HARTFORD, Conn. – A new law that takes effect in July will allow some Connecticut residents who were adopted the right to obtain their original birth certificates.
Gov. Dannel Malloy said Monday he had signed the bill, which will apply to citizens 18 years and older whose adoptions were finalized on or since Oct. 1, 1983.
Since 1975, when legislation passed permitting adoptees access only to amended birth certificates, Connecticut residents have been unable to obtain the original records with the names of their birth parents.
The bill will open those records for people adopted after Oct. 1, 1983, when biological parents began signing a form acknowledging the child may, as an adult, access documents that could identify them. The bill was negotiated to ease the concerns of lawmakers who feel the change violates the trust of birth mothers who expected the state to respect their privacy.
“That bill was drafted appropriately because it was cognizant of the fact that from 1983 . . . and moving forward, people who put a child up for adoption were given notice that that information might be shared,” Gov. Dannel Malloy said. “I think it’s an appropriate compromise piece of legislation that’s been reached.”
Adoptees argue that the redacted birth records create health risks for them. Without knowing their family medical histories, they cannot be screened for illnesses to which they are predisposed based on family medical history and genetics.
Local reaction to the bill was mixed, as Nancy on Norwalk readers debated it online in the comments section.
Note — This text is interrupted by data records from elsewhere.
# BRD-K20755323_-666_MCF7_24.0_h_40.0_um

Organism: Homo sapiens
Source: Harmonizome dataset LINCS L1000 CMAP Signatures of Differentially Expressed Genes for Small Molecules
Set type: small molecule perturbation
Association: gene-small molecule associations by differential expression of gene following small molecule perturbation
Measurement: gene expression by L1000 assay

Increased expression (251):
MAFF G6PD SLC1A5 HSPA5 ZFPM2 PRUNE2 SQSTM1 HSP90B1 ZFAND5 TPP1 SLC3A2 PDIA4 GCLC RGCC SIK1 CALR STC1 TNFRSF21 SLC1A4 PIEZO1 TIPARP RAB38 MSN CRABP2 SDC1
SRGN SH3YL1 ALDH3A1 GFPT1 ACADVL PEG3 ZNF91 TES SHMT2 DUSP4 ID1 CTNND1 DDIT4 PLPP3 BTG2 TKT KYNU LPAR6 ADM RFNG NT5E FN1 P4HB WDR45 DUSP5
EXT1 ATF3 FABP4 ITGA4 TRIM16 TAX1BP1 SPON2 AQP3 KRT81 FRY BLVRB HSPA6 MPO TSKU DENND1B MAOA JUN NIBAN1 PLA2G4A NUPR1 CD44 WARS1 INAVA KLHL24 CD93
FCGBP NFIL3 COLEC12 CD55 IFRD1 CCNL1 CHAC1 AZGP1 LIMCH1 USP3 TMEM158 DDIT3 KRT6A ZNF12 GLRX ACVR1 THBD EFNA1 SARS1 KDM6A TIMP1 CTSL WFDC2 NDRG1 ANXA1
RAI14 SLC7A5 TACSTD2 EPHB4 ORC1 LY96 SLC6A8 GADD45A GARS1 PLIN2 UBE2L6 PDE4B AMOTL2 GTPBP2 TRIB3 CREB3L2 GRB10 NUCB2 LAMA3 ARL4C HES1 PHGDH A2M AMIGO2 CCND2
SHC1 NEBL SNAI2 PPP1R15A RRBP1 SLC12A8 GATAD1 CAMSAP2 PIR UPP1 RNASE1 CARS1 GSDME CAST YARS1 DHRS3 SLC7A11 AKR1C1 SLC39A8 PRNP ASPH KRT7 RND3 DCLK1 FNDC3B
HBP1 ABCB6 KDM3A HSPA13 LYN EDEM1 AKR1C3 NAMPT NFKBIA PLPP2 TGFA HYOU1 CD163 CYP4F11 IDH1 GCLM PLAU TRIM2 WIPI1 CDC34 FKBP11 SOX4 JAG1 GPC4 SPARCL1
SPART BTG1 NPC1 ARHGEF2 FTH1 LAMP3 ZBED2 ABLIM1 PCK2 FZD5 TRIB1 SLC33A1 ITGA3 OLFM4 LARP6 CBS DNAJB9 HBB PSAP FUT1 AKR1B10 OSER1 CYP1B1 PIK3CA 1060P11.3
ZNF274 EPHX1 CAPN2 LXN ST3GAL5 YBX3 CYTIP SEZ6L2 MPZL2 MXI1 CDKN1A TALDO1 GULP1 PRSS8 EPAS1 HBD GSTA1 LMO3 FCGR2B ASNS RAP1GAP NVL VEGFA SCNN1A MAP1B
GYPC GPR87 ABCC3 FRZB SAT1 IGFBP2 P3H2 CD40 AKR1C2 AHSP ME1 IER5 ISG20 CSGALNACT1 PAPSS2 RPS6KA2 PPIB ATF4 ZFP36 ZNF292 ARG2 XPOT ETS2 ARNT2 TXNRD1
ASS1

Decreased expression (171):
BAG3, ANGPT1, TRIP13, PTTG1, EIF4G1, ZWINT, GHR, TACC3, UBE2C, DCXR, SELENOW, NAT1, HOXC10, EMP2, NUSAP1, TYMS, KIF20A, HOXC6, BIRC5, CCNF, BLM, SUV39H1, UGCG, SYNCRIP, BCLAF1,
TFDP1, RFC2, DHRS2, H2AX, COMMD8, CDCA3, DCPH1, NCAPH, ARL6IP1, ASF1B, FABP5, UBR7, AKAP7, NPY, DNAJC9, PPIF, PSRC1, TMEM50A, TSPAN13, RRM2, CCND1, EFHD1, GPER1, POLA2, DKK1,
PCLAF, STRA13, PCMT1, PEX11A, DNAJA1, POLE2, RAD54B, SRSF2, IFIT1, RPA3, QPRT, ABCD3, DCK, FGFR4, PBK, ATAD2, TMPO, TK1, SRSF1, EFCAB11, SMC4, PIK3R1, GSTM3, CDC25A, TMEM14A,
MCM10, CAPZA2, TSPAN4, SNRNP25, FAR2, ATF5, CDK1, SKP1, RAB5C, SPDEF, DLGAP5, CHPT1, UBE2S, TUBB3, MAD2L1, CALM1, MCM3, UBE2N, PAICS, MYB, HIGD1A, PPIH, MYBL1, ELOVL2, CDKN3,
APOA2, MYCBP, SFPQ, LAGE3, CDCA8, MICB, CCNA2, ABAT, DTL, CYBA, POLR2L, CDC45, RGS4, CENPN, NDUFB3, ASCL1, PLK1, CENPA, SNRPD1, MRPL20, ASRGL1, EVL, JPT1, MUC1, MCAM,
AURKB, SLC25A14, HNRNPD, GGH, GINS2, MCM6, HSP90AA1, FANCI, PCNA, PRC1, HMMR, PTP4A2, TPX2, CKS2, TFAP2B, CDC42, KPNA2, VRK1, HACD3, EPB41L2, STMN1, TUBB4B, FEN1, DHFR, SKP2,
GCH1, FOLR1, ACOT7, DSCC1, CXCL12, LMNB1, CRIP1, PPP1CA, PHB1, MCM4, MPC2, ADD3, NR2F2, CCNE2, LSM3, SPC25, SRSF3, ICAM3, SUMO3, NHERF1, AURKA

“Good news!” commenter EveT said upon learning Malloy would sign the bill. “And very wise of the adoption authorities back in 1983 to begin informing birth parents that their anonymity may not be guaranteed. Adoptees have a right to know their roots.”
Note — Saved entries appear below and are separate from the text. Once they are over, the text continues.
Down-regulated or lower (1102):
Fry Arvcf Socs2 Cdc42bpb Gpr17 Palld Rnf141 B4gat1 Rgs12 Smad6 Six4 Adgrl4 Rgcc Lifr Ptpn14 Ism1 Myo1d Amotl2 Myh10 Tbx4 Dusp7 Svep1 Upp2 Crispld2 Slc7a10
Mlc1 Prelp Nptxr Rapgef5 Upk3b Flvcr2 Pald1 Edn3 Ppp1r1b Adcy4 Myl9 Capn2 Kank2 Slc6a2 Megf6 Gucy1b1 Usp54 Cdc42bpg Egfl7 Arhgap42 Klf15 Ak7 Col23a1 Slc24a4 Ang
Postn Ppp1r14a Exph5 Adcy5 Prkg1 Myh7 Ctnnd1 Angpt1 Tmem245 Map7d3 Plac9 Camsap1 Cfap70 Adamtsl2 Nkain4 Pmp22 Gpat4 Eda Arhgap35 Gpr155 Limk1 Otud7b Bcar1 Zfp704 Mrpl57
Rap1gap Pim3 Cep85l Tsc2 Sema5a Crim1 Sord Mat2a Ltbp4 Fhdc1 Sh3rf2 Tmem63b Ccdc40 Erich3 Nedd4 Epn2 Atp1b1 Atrn Smim44 Nbeal1 Rasal2 Pdzd2 Fxyd6 Ppl Pygm
Sytl1 Ptgis Cds2 Sox5 Wfdc8 Pkp4 Irs2 Mn1 Nicol1 Ndrg2 Vtn Stt3b Fmod Cd300lg Per3 Fez2 Tspan2 Peli2 Pecam1 Ciart Myo1b Tat SPATA31F1 Pkd2 App
Emp2 Tamalin Tbx3 Fam193b Net1 Scgb3a2 Tmem276 Prkcz Ppp1r13b Frmd6 Rnf167 Brwd1 Golm2 Itpripl2 Calcoco1 Jup Nr2f6 Ednrb Cbx6 Tmtc1 Casz1 Rbp1 Ahsg Tbx5 Lrrc32
Gask1b Scel Magi3 Syne2 Phactr1 Zfand2b Garre1 Clic6 Dpep1 Bmp3 Shank2 Chrm2 Tgfbr3 She Ccdc9b Tspan13 KIAA0408 Crip2 Snrpn Tmem205 Dll1 Fmnl3 Arrdc3 Stard10 Fat4
Scn3a Hspg2 Trip10 Septin4 Cavin2 Flot2 Tmem119 Rgmb Afdn Fam76a Maml3 Map3k6 Gprc5b Gsg1l Bcam Elapor1 Susd5 Aard Elovl5 Sema6a C2cd2l Aebp1 Itga6 Scube2 Gps1
Lamb1 Zfp592 Dnah10 Id1 Itgbl1 Prickle2 Baiap2l1 Kif1c Zcchc14 Spock2 Myh7b Ptp4a3 Mylk Ppm1f Ddr2 Tafa1 Osbpl5 Pcdh20 Timp3 Plpp1 Cd99l2 Pknox2 Pja2 Pttg1ip Lyve1
Fat3 Rbpms Hipk3 Plxna2 Mier3 Cyyr1 Mmp28 Ccbe1 Podn Sgcd Atp11a Cdh16 Arhgef12 Fancc Mfsd2a Plekhh1 Arhgap31 Dll4 Tbc1d30 Cyp2s1 Syde2 Npr3 Eogt Wfikkn2 Gna11
Smoc2 Tfdp2 Notch1 Pitpnm3 Sort1 Twsg1 Tspan9 Nectin3 Pcolce2 Sh2b3 Nr1i2 Cavin1 Tns1 Bmp1 Slc16a2 Acta2 Prkci Adamtsl5 Adamts13 Tek Ccdc141 Mecom Tuba1a Tspan7 Aff4
Tmtc2 Micu1 Tmem212 Nckap1 Smurf2 Abi3bp Bcas3 Mturn Tmem252 Plscr4 Fam174b Btbd3 Abhd2 Col6a1 Tprg1l Wdfy3 Agap3 Zfp641 Kcnh6 Mmp15 Syde1 Stab1 Ica1 Ahnak2 Slit3
Tln2 Gna12 Rin2 Plcg1 Cyb5r3 Mamdc2 Myzap Aurkaip1 Nt5dc2 Abca5 Dele1 Pde5a Eml1 Ptprm Add1 Pla2g12a Cdo1 Lama4 Taok2 Glp1r Tagln Foxn3 Etv5 Dennd5a Otud1
Ajuba Sgce Ptpru Efnb1 Macrod2 Tppp3 Emc1 Foxf1 Wwtr1 Ptprf Plvap Kitl Mip Adgra3 Sptbn1 Mau2 Egflam Fmo2 Stard9 Prob1 Glb1l2 Tmod1 Plk5 Hspa12a Col17a1
Lmo7 Xkr4 Pcolce Rilpl1 Sbf2 Tuba8 Itga3 Rnf187 Ptch1 Dab2ip Dennd5b Macf1 Plxna4 Stbd1 Cdr2 Ppfibp1 Unc79 Prex2 Pdlim3 Akap1 Gng4 Nrbp2 Csrnp1 Ahnak Col6a2
Ivd Syne1 Ccn2 Pakap Pcnx1 Nherf2 Sft2d2 Erf Pcbp3 Ctdspl Lrp4 Mprip Sult1a1 Camsap2 Lgi3 ZNF180 Cenpw Hydin Creb3l2 Lypd2 L2hgdh Rac3 Lama2 Hapln3 Rtkn2
Kif1b Cav2 Sh3tc2 Gc Ryk Kcnq1 Flot1 Slco2a1 Aplp2 Scube1 Pde8a Rbp4 Mxd4 Hecw2 Cdhr3 P3h4 Msrb3 Tubb4a Abhd14b Scrn1 Fgfr1 Zbtb16 Lpar3 Ccdc152 Cdh13
Gpr146 Kif26a Hr Cbarp Mgat3 Fmo1 Ccny Jag2 2900026A02Rik Gabre Golga4 Pkig Krt7 Klf3 Dusp8 Chrdl1 Bcar3 Fbxo10 Mknk2 Sptan1 Dgkh Csrp1 Sec14l1 Timp2 Cfap126
Lpar1 Fmo3 Gata2 Tinagl1 Cadm1 Adarb1 Tcn2 Jade2 Igfbp6 Lrp5 Gucy1a1 Klhl5 Cdip1 Clic5 Nsg1 Mid1ip1 Ager Dusp14 Lamc3 Cnnm2 Klf4 Lrrc71 Phaf1 Gas6 Col12a1
Ttll7 Adamts15 Ptpn11 Fxyd1 Ppp1r9a Pcdh18 Sparcl1 Bcl7a Olfml2a Zfp697 Megf8 Bex4 Zbtb20 Prmt8 Ablim3 Mfhas1 Prss8 Bcl2l1 Pir Map1lc3a Plce1 Mtus1 Notch3 Hey1 Fam117b
Crebl2 Mpp3 Dgkd Kcnk2 Lrrc36 Hyal2 Acvrl1 Gnao1 Enho Ptgfr Zbtb4 Gpihbp1 Tmem38a Tssk2 Nr1d1 Bmpr2 Fzd8 Rusc2 Rbms3 Arhgef15 Zbtb47 Hdac7 Dusp1 Smtn Pak4
Nebl Marveld1 Amotl1 Tspan12 Col16a1 Adcy6 Rps28 Cyp4b1 Adcy8 Klhdc8b Vegfd Kctd10 Galnt15 Cyth3 Map4k2 Mpnd Utrn Kank3 Slc7a14 Fkbp9 Mxra8 Cracdl Serinc5 Cttnbp2nl Ttc28
Slc25a38 Phldb1 Ercc6 Tmem231 Maoa Mtcl1 Glis2 Dennd3 Neo1 Alg1 Des Hpgd Pgm5 Wwp1 Caskin2 Csnk1e Dock6 Btg2 Hspa1a Arhgap21 Pink1 Map1lc3b Cipc Ppp1r15a Plekha8
Ecm2 Adamts2 Serinc3 S1pr1 Hyal1 Angptl2 Fbln5 Ston1 Hspa12b Ttc3 Cox4i2 Cables1 Gpt Stim1 Hspb1 Hspb8 Zbtb38 Atp9a Scn7a Mcf2l Cd93 Mapre2 Cdc42ep4 P2rx6 Lpin1
Dnah6 Slc29a1 Rab6b Fgf14 Faim2 Emp1 Arhgef10 Errfi1 Mpp2 Lrpap1 Akap5 Clic3 Adgrl3 Igfbp3 Npr1 Cilp2 Tbata Ahdc1 Col4a5 Vapb Pcdh17 Mtcl2 Synm Reck Lepr
Lzts2 Notch4 Rasl12 Arap3 Rere Sfrp2 Fermt2 Aktip Gab1 Tns2 Lrrc24 Carhsp1 Strn3 C2cd2 Aqp1 Tbx2 Hypk Amh Sema3f Tmem259 Rassf9 Btbd7 Rnf186 Ptk2 Slco2b1
Rasgrf2 Tns3 Lmcd1 Ets2 Nr1d2 Eng Pde3a Mapt Gria3 Tppp Ogn Zmynd11 Jag1 Cspg4 Ccdc85a Herpud1 Mcam Sftpb Pde8b Ehd2 Kcnk4 Foxj1 Scand1 Erich6 Pdlim2
Tob1 Pi16 Slc16a7 Klf7 ZNF282 Aff3 Ephb4 Dnaja4 Fbxw8 Pltp Tjp1 Cped1 Medag Adamts1 Esr2 Zfp532 Tmem100 Svil Dnah5 Ankrd12 Mid2 Lama3 Thsd4 Gne Ipo13
Arhgap23 Smarca2 Pak1ip1 Prdx5 Acox1 Shank3 Ramp2 Dbp Cfap54 Ntn4 Vcl Ephx1 Sorbs3 Numb Jcad Tnxb Ace2 Ago4 Tacc2 Wwc1 Adcy9 Ptprd Fam171a1 Hmcn1 Rhoj
Clip2 Fads3 Nfib Lims2 Sned1 Qki Npr2 Eaf2 Chka Sox13 Rhob Ercc5 Ehd4 Akap12 Epb41l4b Adgrf5 Chchd10 Igf1r Lamc1 Lrrc17 Lpin2 Pex26 Tmcc2 Foxf2 Trak1
Zfhx3 Slc25a51 Pxdc1 Akap11 Bmp6 Hsd17b11 Ccdc30 Ctnna1 Cfap65 Ptprs Npw Slc18a1 Dchs1 Cpe Fam178b Ccdc157 Fam167a Zfp553 Tead2 Dnah9 Gpr4 Pdgfra Mfge8 Klc1 Als2cl
Exoc3l2 Rps27a Fhl1 Trpv3 Flywch1 Mical2 Adamts10 Rasgef1a Ralbp1 Sec14l3 Plekhb1 Ppp1r37 Mtch1 Aqp5 Glul Clec3b Ralgapa2 Spart Ptpn13 Lrrc14 Ggcx Secisbp2l Adipor2 Fam124a Bbs9
Cd36 Gpr137b Smim36 Bambi Myo5b Arl4d Anks1 Adgrg2 Aldh2 Slc25a23 Oplah Parva Vsig2 Adam22 Jmy Cpne5 Tdrp Slc23a2 Cyp19a1 Cav1 Banp Lingo1 Sgms1 Sema3g Herc2
Scgb1c1 KIAA0040 Plekhd1 Robo1 Myrip Unc13b Phldb2 Adrb2 Pofut2 Atp6v1c2 Smo Cdkn1c Celsr2 Nhlrc2 Hectd3 Stard8 Mylk4 Uqcr11 Cgnl1 Gpm6b Tie1 Clec14a Krt10 Grb10 Rnase4
Pde9a Capn13 Mtss2 Jph1 Ulk2 Synpo Cfap43 Adgrg6 Zkscan4 Cemip2 Mrpl48 Vasn Spon1 Cytl1 Tacc1 Phlpp1 Idh2 Rbms2 Rgma Trim44 Atp2b2 Tead1 Ptprb Sgpp2 Cdkl5
Pkd1 Prkd1 Ppp1r12c Pde4d Tead4 Gfra1 Sema3c Dipk2a Txnip Kctd8 Sh3pxd2a Slc12a4 Dedd2 Cbx7 Myo1c Erg Osbpl6 Slc6a8 Gid4 Tbc1d16 Gria1 Kcnj15 Eps8l2 Nenf Oaz2 Nav2
Ilk Fam120b Plxna3 Efemp1 Fgf1 ADH1C Cbfa2t3 Nfia Ddah2 Cd151 Gprc5a Alas1 Hlf Fosb Catip Specc1l Zfp366 Esam Zfp609 Stard13 Plcb4 Slc43a3 Pdxk Ccdc187 Limch1
Grem2 Clstn1 Cdc42bpa Akap8l Sema3b Dpysl2 Cry2 Col6a3 Tsc22d1 Dstyk Bahcc1 Wdr6 Gpam Sphk2 Cecr2 Cnn1 Galnt18 Cmtm4 Atp2a3 Plpp3 Ppp2r5b Trabd2b Mustn1 Trarg1 Pcdh1
Ltbp1 Myh11 Frmd4a Efnb2 Ak9 Npnt Syt1 Tmem204 Dtna Sik1 Ifitm10 Col4a6 Pxdn CYP2F1 Cdk18 Fbln1 C1qtnf7 Ier5l Prss23 Oxr1 Ace Foxo3 Fgfr3 Gramd1c Wtip
Acer2 Samd4 Coq10b Patj Tsc22d3 Cnot12 Tubb2a Meis1 Sdc2 Afap1l1 Agap1 Hecw1 Itga8 Igfbp4 Ubqln4 Dnah3 Rassf7 Inafm2 Slc22a23 Apbb1 Klf9 Scnn1b Heg1 Porcn Gpc6
Frs3 Deptor Dennd2a Per1 Fbxo31 F2r Adgre5 Ttpal Arhgef26 Klf11 H6pd Ltbp3 Ackr3 Syt7 Maged1 Ap2a2 Esyt3 Vwf Calcrl Stk33 Myo1h Ptgfrn Sorbs1 Tle2 Flt4
Chst8 Rapgef3 Nedd4l Gramd2a Gbe1 Shroom4 Thbd Dstn Pard3 Tanc1 Tox2 Actg2 Cnksr3 6430548M08Rik Rhobtb1 Hsd11b1 Plxdc2 Kdr Dock9 Fam13a Sphk1 Fgf2 Krt80 Mbd1 Dusp3
Per2 Ids Fcgbp Por Lipg Marchf2 Best3 Tmbim1 Zdhhc1 Lima1 Pdgfrb Klf2 Tmprss2 Zdhhc3 Rps6ka2 Nme9 Sipa1l2 Pard6g Gpc3 Myo5c Tgm5 Arhgef17 Dctn4 Hilpda Fzd4
Chst4 Daam2 Pcsk5 Nbl1 Epb41l1 Rps14 Ltc4s Slc4a5 Mgll Nr3c2 Scnn1a Mmp11 Atp7b Tef Tcerg1l Vegfa Tcf21 Cfap46 Klhl21 Cdc42ep1 Runx1t1 Fbln2 Cyb561 Snrk Irf2bpl Nox4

“There are state and private online registries where adoptees can register and, if the birth mother has also registered, they can be connected,” commenter John Frank Sr. said before the bill was signed. “It is also possible now, in Connecticut, to contact the agency that handled the adoption and ask for information. They will not give you anything, but will, depending on the circumstances, contact the birth mother and/or other adoptee children of the same mother and ask if they want to meet. The answer is not always positive, and any adoptee seeking to meet needs to be prepared for that result. I met my birth mother and her other adult children and that was a real joy. My biological father had already passed away and his family, with one exception, had no interest in meeting. ‘If it ain’t broke…’”
Another commenter agreed.
“I am a sibling of a sister who gave up her child for adoption at infancy many years ago. To my knowledge, the privacy of that act has been retained,” Suzanne wrote. “I miss knowing who that person is. I actually have never read anything about the impact of such a decision to the relations of the birth mother or to the child who is placed up for adoption. I know that privacy in the matter is inviolate to the participants and for my sibling’s sake and, perhaps, the child’s sake, it needs to remain that way. Even though it is painful, I do not believe this is a matter for legislation and that the voluntary agencies that exist, as mentioned by John Frank Sr., should remain in place. This would not be out of public shame or private difficulty but out of respect for the very private and painful decision that no doubt led to the adoption in the first place.”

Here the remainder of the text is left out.